BEGIN
A KEGG organism pathway
Organism: Ostrea edulis (European flat oyster) (Eukaryotes > Animals > other Protostomes > Mollusks)

Interactions and regulation (reference wiring, genes placed by orthology)
  Key: -> activation, -| inhibition, => induced expression, =| repressed expression, --- binding, -+- dissociation, ..> indirect effect, -/- lost interaction, ... state change.
  125681974 [AMFR] -> the complex of 125679710 [RP-L40e]/125650228 [RP-S27Ae]/125650051 [UBB_C] + 125681820 [MFN2] group (125681820 [MFN2], 125669981 [RHOT1], 125650549 [FKBP8], 125680441 [TOM70]) (ubiquitination)
  125669940 [SMURF] -> the complex of 125679710 [RP-L40e]/125650228 [RP-S27Ae]/125650051 [UBB_C] + 125681820 [MFN2] group (ubiquitination)
  125678257 [TRAF2]/125679191 [TRAF2] -> the complex of 125679710 [RP-L40e]/125650228 [RP-S27Ae]/125650051 [UBB_C] + 125681820 [MFN2] group (ubiquitination)
  125657733 [MARCH5] -> the complex of 125679710 [RP-L40e]/125650228 [RP-S27Ae]/125650051 [UBB_C] + 125681820 [MFN2] group (ubiquitination)
  the complex of 125672548 [PINK1] + 125678723 [TOM40] + 125680441 [TOM70] + 125649947 [TOM20] -> 125645638 [SIAH1]; 125652309 [ARIH1]; 125678439 [BECN]
  the complex of 125672548 [PINK1] + 125678723 [TOM40] + 125680441 [TOM70] + 125649947 [TOM20] -> 125674137 [PARK2] (phosphorylation)
  125652309 [ARIH1] -> the complex of 125679710 [RP-L40e]/125650228 [RP-S27Ae]/125650051 [UBB_C] + 125681820 [MFN2] group (ubiquitination)
  125645638 [SIAH1] -> the complex of 125679710 [RP-L40e]/125650228 [RP-S27Ae]/125650051 [UBB_C] + 125681820 [MFN2] group (ubiquitination)
  125674137 [PARK2] -> the complex of 125679710 [RP-L40e]/125650228 [RP-S27Ae]/125650051 [UBB_C] + 125681820 [MFN2] group (ubiquitination)
  125674137 [PARK2] -| 125681820 [MFN2]
  125681820 [MFN2] --- 125659875 [OPA1]
  125672548 [PINK1] -> 125652054 [BCL2L1] (phosphorylation)
  125652054 [BCL2L1] -| 125664138 [PGAM5]
  125664138 [PGAM5] -| 125658704 [FUNDC1] (dephosphorylation)
  125658704 [FUNDC1] --- 125646047 [GABARAP] group (125646047 [GABARAP], 125679632 [GABARAP], 125647614 [MAP1LC], 125651860 [MAP1LC])
  125653521 [HUWE1] -> the complex of 125679710 [RP-L40e]/125650228 [RP-S27Ae]/125650051 [UBB_C] + 125681820 [MFN2] group (ubiquitination)
  125674741 [MUL1] -> the complex of 125679710 [RP-L40e]/125650228 [RP-S27Ae]/125650051 [UBB_C] + 125681820 [MFN2] group (ubiquitination)
  125662016 [USP8] -> 125674137 [PARK2]
  125653309 [USP15] -| 125681820 [MFN2] group
  125681820 [MFN2] group --- 125683847 [TAX1BP1]
  125683847 [TAX1BP1] --- 125646047 [GABARAP] group
  125664105 [USP30] -| 125681820 [MFN2] group
  125658600 [CSNK2A]/130047351 [CSNK2A]/125681027 [CSNK2B] -| 125658704 [FUNDC1] (phosphorylation)
  125661566 [SRC]/125669516 [SRC] -| 125658704 [FUNDC1] (phosphorylation)
  125659742 [BNIP3] --- 125646047 [GABARAP] group
  125658434 [EIF2AK3] -> 125671298 [EIF2S1] (phosphorylation)
  125645865 [KRAS]/125666906 [MRAS]/125677712 [RRAS2] -> 125650730 [HIF1A] (indirect effect)
  125650730 [HIF1A] => 125659742 [BNIP3]
  130053931 [JNK] -> 125671487 [JUN] (phosphorylation)
  125650549 [FKBP8] --- 125646047 [GABARAP] group
  125674741 [MUL1] --- 125646047 [GABARAP] group
  125646085 [SAM50] --- 125646047 [GABARAP] group
  125650382 [PHB2] --- 125646047 [GABARAP] group
  125648833 [MTX]/125679225 [MTX] --- 125646047 [GABARAP] group
  125661555 [RABGEF1] -> 125678362 [RAB5B]
  the complex of 125653927 [MON1] + 125672057 [CCZ1] -> 125654866 [RAB7A]
  125674137 [PARK2] -> 125654188 [MITF] (indirect effect)
  125657754 [FIS1] -> 125662171 [TBC1D15]/125673874 [TBC1D15]
  125662171 [TBC1D15]/125673874 [TBC1D15] -> 125654866 [RAB7A]

Genes
  125672548: serine/threonine-protein kinase Pink1, mitochondrial-like [K05688; EC 2.7.11.1]
  125678723: mitochondrial import receptor subunit TOM40 homolog 1-like [K11518]
  125649947: mitochondrial import receptor subunit TOM20 homolog [K17770]
  125680441: mitochondrial import receptor subunit TOM70-like [K17768]
  125674137: E3 ubiquitin-protein ligase parkin-like isoform X1 [K04556; EC 2.3.2.31]
  125657733: E3 ubiquitin-protein ligase MARCHF5-like [K10660; EC 2.3.2.27]
  125678257: TNF receptor-associated factor 2-like [K03173; EC 2.3.2.27]
  125679191: TNF receptor-associated factor 2-like [K03173; EC 2.3.2.27]
  125669940: E3 ubiquitin-protein ligase SMURF2-like [K04678; EC 2.3.2.26]
  125681974: E3 ubiquitin-protein ligase AMFR-like [K10636; EC 2.3.2.36]
  125674741: mitochondrial ubiquitin ligase activator of NFKB 1-like isoform X1 [K15688; EC 2.3.2.27]
  125653521: E3 ubiquitin-protein ligase HUWE1-like isoform X1 [K10592; EC 2.3.2.26]
  125645638: E3 ubiquitin-protein ligase Siah1-like [K04506; EC 2.3.2.27]
  125652309: E3 ubiquitin-protein ligase arih1l-like isoform X1 [K11968; EC 2.3.2.31]
  125681820: mitofusin-2-like isoform X1 [K06030; EC 3.6.5.-]
  125669981: mitochondrial Rho GTPase 1-like isoform X1 [K07870; EC 3.6.5.-]
  125679710: ubiquitin-60S ribosomal protein L40 [K02927]
  125650228: ubiquitin-40S ribosomal protein S27a [K02977]
  125650051: polyubiquitin-C [K08770]
  125683847: tax1-binding protein 1 homolog B-like isoform X1 [K21347]
  125653502: serine/threonine-protein kinase TBK1-like isoform X1 [K05410; EC 2.7.11.10]
  125654452: serine/threonine-protein kinase TBK1-like [K05410; EC 2.7.11.10]
  125656632: serine/threonine-protein kinase TBK1-like isoform X1 [K05410; EC 2.7.11.10]
  125646047: gamma-aminobutyric acid receptor-associated protein-like 2 [K08341]
  125679632: gamma-aminobutyric acid receptor-associated protein isoform X2 [K08341]
  125647614: microtubule-associated proteins 1A/1B light chain 3A-like [K10435]
  125651860: microtubule-associated proteins 1A/1B light chain 3C-like [K10435]
  125678439: beclin-1-like [K08334]
  125662016: ubiquitin carboxyl-terminal hydrolase 8-like isoform X1 [K11839; EC 3.4.19.12]
  125653309: ubiquitin carboxyl-terminal hydrolase 15-like [K21343; EC 3.4.19.12]
  125664105: ubiquitin carboxyl-terminal hydrolase 30-like [K11851; EC 3.4.19.12]
  125652054: bcl-2-like protein 1 [K04570]
  125664138: serine/threonine-protein phosphatase PGAM5, mitochondrial-like isoform X1 [K15637; EC 3.1.3.16]
  125658600: casein kinase II subunit alpha'-like [K03097; EC 2.7.11.1]
  130047351: casein kinase II subunit alpha-like isoform X1 [K03097; EC 2.7.11.1]
  125681027: casein kinase II subunit beta [K03115]
  125661566: tyrosine-protein kinase Yes-like isoform X1 [K05704; EC 2.7.10.2]
  125669516: tyrosine-protein kinase SRK2 isoform X1 [K05704; EC 2.7.10.2]
  125658704: FUN14 domain-containing protein 1-like [K17986]
  125659742: BCL2/adenovirus E1B 19 kDa protein-interacting protein 3-like [K15464]
  125650549: peptidyl-prolyl cis-trans isomerase FKBP8-like [K09574; EC 5.2.1.8]
  125646085: sorting and assembly machinery component 50 homolog [K07277]
  125650382: prohibitin-2-like [K17081]
  125648833: metaxin-1-like [K17776]
  125679225: metaxin-2-like [K17776]
  125658434: eukaryotic translation initiation factor 2-alpha kinase 3-like [K08860; EC 2.7.11.1]
  125671298: eukaryotic translation initiation factor 2 subunit 1-like [K03237]
  130053931: stress-activated protein kinase JNK-like isoform X1 [K04440; EC 2.7.11.24]
  125671487: transcription factor Jun-like [K04448]
  125645865: GTPase HRas [K07827]
  125666906: ras-related protein M-Ras-like [K07831]
  125677712: ras-related protein R-Ras2-like [K07830]
  125650730: hypoxia-inducible factor 1-alpha-like [K08268]
  125673979: forkhead box protein O-like isoform X1 [K09408]
  125654188: microphthalmia-associated transcription factor-like isoform X1 [K09455]
  125661555: rab5 GDP/GTP exchange factor-like [K20131]
  125678362: ras-related protein Rab-5C-like [K07888]
  125653927: vacuolar fusion protein MON1 homolog A-like isoform X1 [K20195]
  125672057: vacuolar fusion protein CCZ1 homolog [K27045]
  125654866: ras-related protein rab7 [K07897; EC 3.6.5.2]
  125662171: uncharacterized protein LOC125662171 [K20168]
  125673874: TBC1 domain family member 15-like isoform X1 [K20168]
  125657754: mitochondrial fission 1 protein-like [K17969]
  125666371: autophagy-related protein 9A-like isoform X1 [K17907]
  125659875: dynamin-like 120 kDa protein, mitochondrial isoform X1 [K17079; EC 3.6.5.5]
  125668091: transitional endoplasmic reticulum ATPase [K13525]

Name of this pathway: Mitophagy - animal - Ostrea edulis (European flat oyster)
KEGG pathway oed04137
Class: Cellular Processes > Transport and catabolism
DNA damage response > homologous recombination repair (HR) > exonuclease (EXO1)
Medicago truncatula, MapMan bin assignment (PLAZA 5.0)

Identifier: 14.3.4
Parent terms: is a DNA damage response > homologous recombination repair (HR)

Genes assigned to this bin (2):
- Medtr0110s0050
- Medtr8g087940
END
REQUIREMENT >>
What lines in the entries contain "oyster"? Report each one by copying it.

ANSWER SECTION >>
Organism: Ostrea edulis (European flat oyster) (Eukaryotes > Animals > other Protostomes > Mollusks)
Name of this pathway: Mitophagy - animal - Ostrea edulis (European flat oyster)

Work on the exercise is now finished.